Definition of measurable set: A set $E$ measurable if $$m^*(T) = m^*(T \cap E) + m^*(T \cap E^c)$$ for every subset of $T$ of $\mathbb R$.
Definition of Lebesgue measurable function: Given a function $f: D \to \mathbb R ∪ \{+\infty, -\infty\}$, defined on some domain $D \subset \mathbb{R}^n$, we say that $f$ is Lebesgue measurable if $D$ is measurable and if, for each $a\in[-\infty, +\infty]$, the set $\{x\in D \mid f(x) > a\}$ is measurable.
I have an example that a measurable function fails to be almost everywhere continuous. $f(x)$ is defined on $[0,1]$ with $$ \begin{eqnarray}f(x) = \begin{cases} 1, &x \in H,&\cr -1, &x \in ([0,1] - H) \end{cases} \end{eqnarray}$$ where $H$ is a Harnack set, an extension of cantor set, which is we throw open interval of length of $\frac{1}{4}$ centered in $[0,1]$ away and left $[0,\frac{3}{8}] \cup [\frac{5}{8}, 1]$; then throw open interval of length of $\frac{1}{4^2}$ centered in $[0,\frac{3}{8}]$ and $[\frac{5}{8},1]$ away respectively and left $[0, \frac{5}{32}] \cup [\frac{7}{32}, \frac{3}{8}]$ and $[\frac{5}{8}, \frac{25}{32}] \cup [\frac{27}{32}, 1]$; throw open interval of length of $\frac{1}{4^3}$ centered in each four closed interval above away and keep doing so on. The rest of $[0,1]$ at final is $H$. The total length of intervals that being throw away is $$\sum_{n=1}^{+\infty} 2^{n-1}(\frac{1}{4})^n = \frac{1}{2}$$.

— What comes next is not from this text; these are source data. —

18. L-alanyl-L-glutamate transport via ABC system
   L-alanyl-L-glutamate [extracellular space] + ATP [cytosol] + H2O [cytosol] → ADP [cytosol] + L-alanyl-L-glutamate [cytosol] + H+ [cytosol] + phosphate [cytosol]
   Genes: (BCER98_RS01290 or BCER98_RS04955 or BCER98_RS01120) or (opp4C or opp3C or BCER98_RS01110 or BCER98_RS03120) or (BCER98_RS04950 or BCER98_RS01285 or BCER98_RS01115 or BCER98_RS03135) or (BCER98_RS01270 or BCER98_RS11410 or opp4A or BCER98_RS01125 or BCER98_RS07680 or BCER98_RS09945 or BCER98_RS08020 or BCER98_RS04965 or BCER98_RS11415 or BCER98_RS07565)
   MetaNetX MNXR27782

19. L-alanylglycine transport via ABC system
   L-alanylglycine [extracellular space] + ATP [cytosol] + H2O [cytosol] → ADP [cytosol] + L-alanylglycine [cytosol] + H+ [cytosol] + phosphate [cytosol]
   Genes: (BCER98_RS01120 or BCER98_RS01290 or BCER98_RS04955) or (opp4C or BCER98_RS01110 or opp3C or BCER98_RS03120) or (BCER98_RS01115 or BCER98_RS03135 or BCER98_RS04950 or BCER98_RS01285) or (BCER98_RS11415 or BCER98_RS07565 or BCER98_RS04965 or BCER98_RS08020 or BCER98_RS07680 or BCER98_RS09945 or BCER98_RS01125 or opp4A or BCER98_RS01270 or BCER98_RS11410)
   MetaNetX MNXR66734

20. L-alanyl-L-histidine transport via ABC system
   L-alanyl-L-histidine [extracellular space] + ATP [cytosol] + H2O [cytosol] → ADP [cytosol] + L-alanyl-L-histidine [cytosol] + H+ [cytosol] + phosphate [cytosol]
   Genes: (BCER98_RS01120 or BCER98_RS01290 or BCER98_RS04955) or (BCER98_RS01110 or opp3C or BCER98_RS03120 or opp4C) or (BCER98_RS04950 or BCER98_RS01285 or BCER98_RS01115 or BCER98_RS03135) or (BCER98_RS07680 or BCER98_RS09945 or BCER98_RS01125 or opp4A or BCER98_RS01270 or BCER98_RS11410 or BCER98_RS11415 or BCER98_RS07565 or BCER98_RS04965 or BCER98_RS08020)
   MetaNetX MNXR66735

21. L-alanyl-L-leucine transport via ABC system
   L-alanyl-L-leucine [extracellular space] + ATP [cytosol] + H2O [cytosol] → ADP [cytosol] + L-alanyl-L-leucine [cytosol] + H+ [cytosol] + phosphate [cytosol]
   Genes: (BCER98_RS01290 or BCER98_RS04955 or BCER98_RS01120) or (BCER98_RS01110 or opp3C or BCER98_RS03120 or opp4C) or (BCER98_RS04950 or BCER98_RS01285 or BCER98_RS01115 or BCER98_RS03135) or (BCER98_RS08020 or BCER98_RS11415 or BCER98_RS07565 or BCER98_RS04965 or opp4A or BCER98_RS01270 or BCER98_RS11410 or BCER98_RS07680 or BCER98_RS09945 or BCER98_RS01125)
   MetaNetX MNXR66736

22. L-alanyl-L-threonine transport via ABC system
   L-alanyl-L-threonine [extracellular space] + ATP [cytosol] + H2O [cytosol] → ADP [cytosol] + L-alanyl-L-threonine [cytosol] + H+ [cytosol] + phosphate [cytosol]
   Genes: (BCER98_RS01120 or BCER98_RS01290 or BCER98_RS04955) or (opp4C or BCER98_RS03120 or BCER98_RS01110 or opp3C) or (BCER98_RS01115 or BCER98_RS03135 or BCER98_RS01285 or BCER98_RS04950) or (BCER98_RS04965 or BCER98_RS07565 or BCER98_RS11415 or BCER98_RS08020 or BCER98_RS01125 or BCER98_RS09945 or BCER98_RS07680 or BCER98_RS11410 or BCER98_RS01270 or opp4A)
   MetaNetX MNXR79909

23. Alanine-Sodium symporter
   L-alanine [extracellular space] + Sodium [extracellular space] ⇌ L-alanine [cytosol] + Sodium [cytosol]
   Genes: BCER98_RS03055 or BCER98_RS18400 or BCER98_RS04115
   MetaNetX MNXR637

24. arbutin transport via PEP:Pyr PTS
   Arbutin [extracellular space] + Phosphoenolpyruvate [cytosol] → Arbutin 6-phosphate [cytosol] + Pyruvate [cytosol]
   Genes: BCER98_RS04385 and ptsP and BCER98_RS04385 and unknown gene and BCER98_RS04385
   MetaNetX MNXR27756

25. L-arginine transport via ABC system, EC 3.6.3.21
   L-arginine [extracellular space] + ATP [cytosol] + H2O [cytosol] → ADP [cytosol] + L-arginine [cytosol] + H+ [cytosol] + phosphate [cytosol]
   Genes: 315749.4.2911_27.peg or 315749.4.2912_28.peg or 315749.4.2913_29.peg
   MetaNetX MNXR785

26. Y+Lat2 Utilized Transport
   L-arginine [extracellular space] + Ornithine [cytosol] ⇌ L-arginine [cytosol] + Ornithine [extracellular space]
   Genes: 315749.4.362.peg or 315749.4.703.peg
   MetaNetX MNXR30738

27. L arginine transport in via proton symport
   L-arginine [extracellular space] + H+ [extracellular space] → L-arginine [cytosol] + H+ [cytosol]
   Genes: BCER98_RS11835 or BCER98_RS03315 or BCER98_RS03080
   MetaNetX MNXR786

28. arsenobetaine transport in via ABC system
   Arsenobetaine [extracellular space] + ATP [cytosol] + H2O [cytosol] → ADP [cytosol] + Arsenobetaine [cytosol] + H+ [cytosol] + phosphate [cytosol]
   Genes: BCER98_RS09825 and BCER98_RS09820 and BCER98_RS09830
   MetaNetX MNXR79898

29. arsenobetaine transport in via proton symport
   Arsenobetaine [extracellular space] + H+ [extracellular space] ⇌ Arsenobetaine [cytosol] + H+ [cytosol]
   Genes: opuD or opuD
   MetaNetX MNXR79899

30. L-asparagine reversible transport via proton symport
   L-asparagine [extracellular space] + H+ [extracellular space] ⇌ L-asparagine [cytosol] + H+ [cytosol]
   MetaNetX MNXR849

31. arsenite transport via diffusion
   arsenite [extracellular space] ⇌ arsenite [cytosol]
   Genes: BCER98_RS17820 or BCER98_RS11190
   MetaNetX MNXR854

32. Arsenate transport via permease
   arsenate [extracellular space] ⇌ arsenate [cytosol]
   Genes: BCER98_RS11190 or BCER98_RS17820
   MetaNetX MNXR66725

33. Aspartate transport via proton symport (2 H) irreversible
   L-aspartate [extracellular space] + 2 H+ [extracellular space] → L-aspartate [cytosol] + 2 H+ [cytosol]
   Genes: BCER98_RS11420

34. L-aspartate reversible transport via proton symport
   L-aspartate [extracellular space] + H+ [extracellular space] ⇌ L-aspartate [cytosol] + H+ [cytosol]
   Genes: gltP
   MetaNetX MNXR873

35. Transport of (R)-3-hydroxybutanoate [extraorganism-cytosol](passive)
   (R)-3-hydroxybutyrate [extracellular space] ⇌ (R)-3-hydroxybutyrate [cytosol]
   Genes: BCER98_RS08490
   MetaNetX MNXR29431

36. R R butanediol transport inout via diffusion reversible
   R R 2 3 Butanediol [cytosol] ⇌ R R 2 3 Butanediol [extracellular space]

37. Biotin transport via ABC system
   ATP [cytosol] + Biotin [extracellular space] + H2O [cytosol] → ADP [cytosol] + Biotin [cytosol] + H+ [cytosol] + phosphate [cytosol]
   Genes: 315749.4.3598_16.peg
   MetaNetX MNXR27598

38. butanesulfonate transport via ABC system
   ATP [cytosol] + butanesulfonate [extracellular space] + H2O [cytosol] → ADP [cytosol] + butanesulfonate [cytosol] + H+ [cytosol] + phosphate [cytosol]
   Genes: BCER98_RS10250 and BCER98_RS10255 and BCER98_RS10260
   MetaNetX MNXR55116

39. Butyrate Transport via Proton Symport, Reversible
   Butyrate [extracellular space] + H+ [extracellular space] ⇌ Butyrate [cytosol] + H+ [cytosol]
   Genes: BCER98_RS10760
   MetaNetX MNXR96353

40. Benzamide transport via proton symport
   Benzamide [extracellular space] + H+ [extracellular space] ⇌ Benzamide [cytosol] + H+ [cytosol]

41. beta-glucuronidase reaction product export Benzoate
   benzoate [cytosol] → benzoate [extracellular space]

42. Calcium transport via proton antiport, irreversible
   calcium(2+) [extracellular space] + H+ [cytosol] → calcium(2+) [cytosol] + H+ [extracellular space]
   Genes: cax or cax
   MetaNetX MNXR1036

43. cadmium transport out via ABC system, EC 3.6.3.3, 3.6.3.46
   ATP [cytosol] + Cadmium [cytosol] + H2O [cytosol] → ADP [cytosol] + Cadmium [extracellular space] + H+ [cytosol] + phosphate [cytosol]
   Genes: BCER98_RS02965 or BCER98_RS02290
   MetaNetX MNXR19981

44. cellobiose transport via PEPPyr PTS
   cellobiose [extracellular space] + Phosphoenolpyruvate [cytosol] → 6-Phospho-beta-D-glucosyl-(1,4)-D-glucose [cytosol] + Pyruvate [cytosol]
   Genes: ((BCER98_RS18955 or BCER98_RS18940) and celB) or BCER98_RS18950
   MetaNetX MNXR66727

45. L-cysteinylglycine transport via ABC system
   ATP [cytosol] + L-cysteinylglycine [extracellular space] + H2O [cytosol] → ADP [cytosol] + L-cysteinylglycine [cytosol] + H+ [cytosol] + phosphate [cytosol]
   Genes: (BCER98_RS01120 or BCER98_RS01290 or BCER98_RS04955) or (opp4C or BCER98_RS01110 or opp3C or BCER98_RS03120) or (BCER98_RS03135 or BCER98_RS01115 or BCER98_RS04950 or BCER98_RS01285) or (opp4A or BCER98_RS11410 or BCER98_RS01270 or BCER98_RS09945 or BCER98_RS07680 or BCER98_RS01125 or BCER98_RS08020 or BCER98_RS07565 or BCER98_RS11415 or BCER98_RS04965)
   MetaNetX MNXR1130

46. citrate transport in via proton symport
   Citrate [extracellular space] + H+ [extracellular space] → Citrate [cytosol] + H+ [cytosol]

47. CO2 Transporter via Diffusion
   CO2 [extracellular space] ⇌ CO2 [cytosol]
   MetaNetX MNXR96810

48. cobalt transport in/out via permease (no H+)
   Co2+ [cytosol] ⇌ Co2+ [extracellular space]
   Genes: corA or corA or BCER98_RS08055
   MetaNetX MNXR82021

49. Crotono-betaine ABC transport
   ATP [cytosol] + crotonobetaine [extracellular space] + H2O [cytosol] → ADP [cytosol] + crotonobetaine [cytosol] + H+ [cytosol] + phosphate [cytosol]
   Genes: BCER98_RS09820 and BCER98_RS09825 and BCER98_RS09830
   MetaNetX MNXR1315

50. L-cysteine reversible transport via proton symport
   L-cysteine [extracellular space] + H+ [extracellular space] ⇌ L-cysteine [cytosol] + H+ [cytosol]

51. Cytidine Transport in via Proton Symport, Reversible
   Cytidine [extracellular space] + H+ [extracellular space] ⇌ Cytidine [cytosol] + H+ [cytosol]
   Genes: BCER98_RS17940 or BCER98_RS18395
   MetaNetX MNXR1379

52. deoxyadenosine transport in via proton symport reversible
   2-deoxyadenosine [extracellular space] + H+ [extracellular space] ⇌ 2-deoxyadenosine [cytosol] + H+ [cytosol]
   Genes: unknown gene and (BCER98_RS18395 or BCER98_RS17940)
   MetaNetX MNXR1406

53. D-Alanine Transport via Proton Symport
   D-alanine [extracellular space] + H+ [extracellular space] ⇌ D-alanine [cytosol] + H+ [cytosol]
   Genes: BCER98_RS03275 or (BCER98_RS03275 and unknown gene)
   MetaNetX MNXR97135

54. deoxycytidine transport in via proton symport reversible
   Deoxycytidine [extracellular space] + H+ [extracellular space] ⇌ Deoxycytidine [cytosol] + H+ [cytosol]
   Genes: BCER98_RS17940 or BCER98_RS18395
   MetaNetX MNXR1480

55. Dextrin uptake via ABC transporter
   ATP [cytosol] + Dextrin [extracellular space] + H2O [cytosol] → ADP [cytosol] + Dextrin [cytosol] + H+ [cytosol] + phosphate [cytosol]

56. Gemcitabine (2,2-difluorodeoxycytidine) Purine nucleoside ABC transporter
   ATP [cytosol] + Gemcitabine [extracellular space] + H2O [cytosol] → ADP [cytosol] + Gemcitabine [cytosol] + H+ [cytosol] + phosphate [cytosol]
One subsystem of EMBL GEMs Thermotoga neapolitana DSM 4359, a genome-scale metabolic model of Thermotoga neapolitana DSM 4359: 26 reactions and 5 genes.
The model file names no subsystems; reactions are grouped by the subsystem or pathway that their identifiers have in BiGG, VMH, KEGG or MetaCyc.

1. Acetyl-CoA carboxylase, EC 6.4.1.2
   Acetyl-CoA + ATP + Bicarbonate → ADP + H+ + Malonyl-CoA + Phosphate  (cytosol)
   Genes: WP_015920279.1 and WP_015920281.1

2. Malonyl-CoA-ACP transacylase, EC 2.3.1.86
   Acyl carrier protein + Malonyl-CoA ⇌ CoA + Malonyl-[acyl-carrier protein]  (cytosol)
   Genes: WP_015920194.1

3. Beta-ketoacyl-ACP synthase, EC 2.3.1.86
   Acetyl-ACP + H+ + Malonyl-[acyl-carrier protein] → Acyl carrier protein + Acetoacetyl-ACP + CO2  (cytosol)
   Genes: WP_038068074.1

4. Acetyl-CoA ACP transacylase, EC 2.3.1.86
   Acyl carrier protein + Acetyl-CoA ⇌ Acetyl-ACP + CoA  (cytosol)
   Genes: WP_038068074.1

5. Acyl-CoA dehydrogenase (tetradecanoyl-CoA), EC 1.3.99.3
   FAD + Tetradecanoyl-CoA (n-C14:0CoA) ⇌ FADH2 + Trans-Tetradec-2-enoyl-CoA  (cytosol)

6. 3-cis-2-trans-enoyl-CoA isomerase, EC 5.3.3.8
   Tetradecenoyl-CoA (n-C14:1CoA) ⇌ Trans-Tetradec-2-enoyl-CoA  (cytosol)
   Genes: WP_015920018.1

7. Acyl-CoA dehydrogenase (hexadecanoyl-CoA), EC 1.3.99.3
   FAD + Palmitoyl-CoA (n-C16:0CoA) ⇌ FADH2 + Trans-Hexadec-2-enoyl-CoA  (cytosol)

8. 3-cis-2-trans-enoyl-CoA isomerase, EC 5.3.3.8
   Hexadecenoyl-CoA (n-C16:1CoA) ⇌ Trans-Hexadec-2-enoyl-CoA  (cytosol)
   Genes: WP_015920018.1

9. Acyl-CoA dehydrogenase (octadecanoyl-CoA)
   FAD + Stearoyl-CoA (n-C18:0CoA) ⇌ FADH2 + Trans-Octadec-2-enoyl-CoA  (cytosol)

10. 3-cis-2-trans-enoyl-CoA isomerase, EC 5.3.3.8
   Octadecenoyl-CoA (n-C18:1CoA) ⇌ Trans-Octadec-2-enoyl-CoA  (cytosol)
   Genes: WP_015920018.1

11. 3-hydroxyacyl-CoA dehydrogenase (acetoacetyl-CoA), EC 1.1.1.35
   Acetoacetyl-CoA + H+ + NADH ⇌ (S)-3-Hydroxybutanoyl-CoA + NAD+  (cytosol)

12. 3-hydroxyacyl-CoA dehydrogenase (acetoacetyl-CoA), EC 1.1.1.35
   (S)-3-Hydroxybutanoyl-CoA + NAD+ → Acetoacetyl-CoA + H+ + NADH  (cytosol)
   Genes: WP_015920018.1

13. 3-hydroxyacyl-CoA dehydrogenase (3-oxohexanoyl-CoA), EC 1.1.1.35
   3-Oxohexanoyl-CoA + H+ + NADH ⇌ (S)-3-Hydroxyhexanoyl-CoA + NAD+  (cytosol)

14. 3-hydroxyacyl-CoA dehydrogenase (3-oxohexanoyl-CoA), EC 1.1.1.35
   (S)-3-Hydroxyhexanoyl-CoA + NAD+ → 3-Oxohexanoyl-CoA + H+ + NADH  (cytosol)
   Genes: WP_015920018.1

15. 3-hydroxyacyl-CoA dehydrogenase (3-oxooctanoyl-CoA), EC 1.1.1.35
   3-Oxooctanoyl-CoA + H+ + NADH ⇌ (S)-3-Hydroxyoctanoyl-CoA + NAD+  (cytosol)

16. 3-hydroxyacyl-CoA dehydrogenase (3-oxooctanoyl-CoA), EC 1.1.1.35
   (S)-3-Hydroxyoctanoyl-CoA + NAD+ → 3-Oxooctanoyl-CoA + H+ + NADH  (cytosol)
   Genes: WP_015920018.1

17. 3-hydroxyacyl-CoA dehydrogenase (3-oxodecanoyl-CoA), EC 1.1.1.35
   3-Oxodecanoyl-CoA + H+ + NADH ⇌ (S)-3-Hydroxydecanoyl-CoA + NAD+  (cytosol)

18. 3-hydroxyacyl-CoA dehydrogenase (3-oxodecanoyl-CoA), EC 1.1.1.35
   (S)-3-Hydroxydecanoyl-CoA + NAD+ → 3-Oxodecanoyl-CoA + H+ + NADH  (cytosol)
   Genes: WP_015920018.1

19. 3-hydroxyacyl-CoA dehydrogenase (3-oxododecanoyl-CoA), EC 1.1.1.35
   3-Oxododecanoyl-CoA + H+ + NADH ⇌ (S)-3-Hydroxydodecanoyl-CoA + NAD+  (cytosol)

20. 3-hydroxyacyl-CoA dehydrogenase (3-oxododecanoyl-CoA), EC 1.1.1.35
   (S)-3-Hydroxydodecanoyl-CoA + NAD+ → 3-Oxododecanoyl-CoA + H+ + NADH  (cytosol)
   Genes: WP_015920018.1

21. 3-hydroxyacyl-CoA dehydrogenase (3-oxotetradecanoyl-CoA), EC 1.1.1.35
   3-Oxotetradecanoyl-CoA + H+ + NADH ⇌ (S)-3-Hydroxytetradecanoyl-CoA + NAD+  (cytosol)

22. 3-hydroxyacyl-CoA dehydrogenase (3-oxotetradecanoyl-CoA), EC 1.1.1.35
   (S)-3-Hydroxytetradecanoyl-CoA + NAD+ → 3-Oxotetradecanoyl-CoA + H+ + NADH  (cytosol)
   Genes: WP_015920018.1

23. 3-hydroxyacyl-CoA dehydrogenase (3-oxohexadecanoyl-CoA), EC 1.1.1.35
   3-Oxohexadecanoyl-CoA + H+ + NADH ⇌ (S)-3-Hydroxyhexadecanoyl-CoA + NAD+  (cytosol)

24. 3-hydroxyacyl-CoA dehydrogenase (3-oxohexadecanoyl-CoA), EC 1.1.1.35
   (S)-3-Hydroxyhexadecanoyl-CoA + NAD+ → 3-Oxohexadecanoyl-CoA + H+ + NADH  (cytosol)
   Genes: WP_015920018.1

25. 3-hydroxyacyl-CoA dehydrogenase (3-oxooctadecanoyl-CoA), peroxisomal, EC 1.1.1.35
   3-Oxooctadecanoyl-CoA + H+ + NADH ⇌ (S)-3-Hydroxyoctadecanoyl-CoA + NAD+  (cytosol)

26. 3-hydroxyacyl-CoA dehydrogenase (3-oxooctadecanoyl-CoA), EC 1.1.1.35
   (S)-3-Hydroxyoctadecanoyl-CoA + NAD+ → 3-Oxooctadecanoyl-CoA + H+ + NADH  (cytosol)
   Genes: WP_015920018.1

Genes: WP_015920279.1, WP_015920281.1, WP_038068074.1, WP_015920018.1, WP_015920194.1

Subsystem: Membrane Lipid Metabolism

So $f(x)$ is an obviously measurable function and fails to be continuous on $[0,1]$ or even, on a set $([0,1] - F)$ where $\forall F \in [0,1]$ is a null set.
But by Lusin's theorem: if $f(x)$ is a Lebesgue measurable function and finite almost everythere($m({x \in E: |f(x)| = +\infty}) = 0$), then $\forall \delta > 0$, $\exists$ closed set $F \subset [0,1]$, $m(E - F) < \delta$ such that $f(x)$ is a continuous function on $F$. So there does exist $F$ for this example but how to find a closed set $F \subset [0,1]$ if $\delta < \frac{1}{2}$ such that $f(x)$ is a continuous function on $F$?
Currently, I'm lost in my dilemma,
it seems that $H$ is a nowhere dense set with measure $\frac{1}{2}$. Do that mean H has interior which is so confusing?
if someone can find a closed set $F$ when $\delta < \frac{1}{2}$, it seems that $f$ being continuous on $F$ is actually piecewise continuous? Because the measure for either $f = 1$ or $f = -1$ is $\frac{1}{2}$ at most.
Update: I rethink question1 and $H$ is not a nowhere dense set. It does have interior inside. So can I claim a set with measure greater than $0$ contains some open interval?
A closed set $F$ such that $f$ is continuous on $F$ can be constructed as follows:
Take $\delta > 0$. In some step, the open intervals being removed have total measure smaller than $\delta/2$. Denote these open intervals by $I$.
Now, the function $f$ has only finitely many jumps on $[0,1]\setminus I$. Hence, you can find an open set $O$ with measure smaller than $\delta /2$ covering these points.
Now, set $F = [0,1] \setminus (I \cup O)$. Then, the measure of $[0,1] \setminus F$ is at most $\delta$. Moreover, $F$ is a finite union of closed intervals and $f$ is constant on each of these intervals.